*Work item*
Exactly the lines from the one with "- 4-Aminobutanoate <=>" to the end of the data below should be set down, and no others.
▼
One subsystem of filtered-Reactions.tbl (DriesClose/Validation-PaRMMoSaHN), a genome-scale metabolic model of an organism or community that the file does not name: 5 reactions and 1 gene.

1. acyl-CoA oxidase (octadecanoyl-CoA), peroxisomal, EC 1.3.3.6
   H+ + O2 + strcoa → H2O2 + (2E)-Octadecenoyl-CoA  (cytosol)
   Genes: KMAKEL_15255

2. acyl-CoA oxidase (hexadecanoyl-CoA), peroxisomal, EC 1.3.3.6
   O2 + Palmitoyl-CoA → H2O2 + (2E)-Hexadecenoyl-CoA  (cytosol)
   Genes: KMAKEL_15255

3. acyl-CoA oxidase, EC 1.3.3.6
   O2 + Myristoyl-CoA → H2O2 + (2E)-Tetradecenoyl-CoA  (cytosol)
   Genes: KMAKEL_15255

4. acyl-CoA oxidase (dodecanoyl-CoA), peroxisomal, EC 1.3.3.6
   O2 + Lauroyl-CoA → H2O2 + (2E)-Dodecenoyl-CoA  (cytosol)
   Genes: KMAKEL_15255

5. acyl-CoA oxidase (decanoyl-CoA), peroxisomal, EC 1.3.3.6
   O2 + Decanoyl-CoA → H2O2 + (2E)-Decenoyl-CoA  (cytosol)
   Genes: KMAKEL_15255

Subsystem: jasmonic acid biosynthesis
Pathway: Butanoate metabolism - Streptomyces sp. ID38640
KEGG pathway stid00650
Organism: Streptomyces sp. ID38640 (Prokaryotes > Bacteria > Actinomycetota > Streptomyces)
Only part of this genome's gene assignments is listed here.
Class: Metabolism > Carbohydrate metabolism

Reactions:
- Acetoacetate <=> (R)-3-Hydroxybutanoate. (R)-3-Hydroxybutanoate + NAD+ <=> Acetoacetate + NADH + H+ (R01361, EC 1.1.1.30). Catalysed by 3-hydroxybutyrate dehydrogenase: G7Z12_31655.
- 4-Aminobutanoate <=> Succinate semialdehyde. 4-Aminobutanoate + 2-Oxoglutarate <=> Succinate semialdehyde + L-Glutamate (R01648, EC 2.6.1.19). Catalysed by 4-aminobutyrate aminotransferase / (S)-3-amino-2-methylpropionate transaminase / 5-aminovalerate transaminase: gabT (G7Z12_09970).
- Succinate <=> Fumarate. Quinone + Succinate <=> Hydroquinone + Fumarate (R02164, EC 1.3.5.1). Catalysed by succinate dehydrogenase iron-sulfur subunit: G7Z12_13760.
- Pyruvate => (S)-2-Acetolactate. (S)-2-Acetolactate + CO2 <=> 2 Pyruvate (R00226, EC 2.2.1.6). Catalysed by acetolactate synthase I/III small subunit: ilvN (G7Z12_10645).
- Pyruvate => Acetyl-CoA. 2 Reduced ferredoxin + Acetyl-CoA + CO2 + 2 H+ <=> 2 Oxidized ferredoxin + Pyruvate + CoA (R01196, EC 1.2.7.11). Catalysed by 2-oxoglutarate/2-oxoacid ferredoxin oxidoreductase subunit alpha: G7Z12_20595.
- Crotonoyl-CoA => Butanoyl-CoA. Butanoyl-CoA + NAD+ <=> Crotonoyl-CoA + NADH + H+ (R01171, EC 1.3.1.44). Catalysed by enoyl-[acyl-carrier protein] reductase / trans-2-enoyl-CoA reductase (NAD+): fabV (G7Z12_36025).
- Crotonoyl-CoA => Butanoyl-CoA. Butanoyl-CoA + NADP+ <=> Crotonoyl-CoA + NADPH + H+ (R09738, EC 1.3.1.86). Catalysed by crotonyl-CoA reductase: ccrA (G7Z12_06470).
▲
*Task result*
- 4-Aminobutanoate <=> Succinate semialdehyde. 4-Aminobutanoate + 2-Oxoglutarate <=> Succinate semialdehyde + L-Glutamate (R01648, EC 2.6.1.19). Catalysed by 4-aminobutyrate aminotransferase / (S)-3-amino-2-methylpropionate transaminase / 5-aminovalerate transaminase: gabT (G7Z12_09970).
- Succinate <=> Fumarate. Quinone + Succinate <=> Hydroquinone + Fumarate (R02164, EC 1.3.5.1). Catalysed by succinate dehydrogenase iron-sulfur subunit: G7Z12_13760.
- Pyruvate => (S)-2-Acetolactate. (S)-2-Acetolactate + CO2 <=> 2 Pyruvate (R00226, EC 2.2.1.6). Catalysed by acetolactate synthase I/III small subunit: ilvN (G7Z12_10645).
- Pyruvate => Acetyl-CoA. 2 Reduced ferredoxin + Acetyl-CoA + CO2 + 2 H+ <=> 2 Oxidized ferredoxin + Pyruvate + CoA (R01196, EC 1.2.7.11). Catalysed by 2-oxoglutarate/2-oxoacid ferredoxin oxidoreductase subunit alpha: G7Z12_20595.
- Crotonoyl-CoA => Butanoyl-CoA. Butanoyl-CoA + NAD+ <=> Crotonoyl-CoA + NADH + H+ (R01171, EC 1.3.1.44). Catalysed by enoyl-[acyl-carrier protein] reductase / trans-2-enoyl-CoA reductase (NAD+): fabV (G7Z12_36025).
- Crotonoyl-CoA => Butanoyl-CoA. Butanoyl-CoA + NADP+ <=> Crotonoyl-CoA + NADPH + H+ (R09738, EC 1.3.1.86). Catalysed by crotonyl-CoA reductase: ccrA (G7Z12_06470).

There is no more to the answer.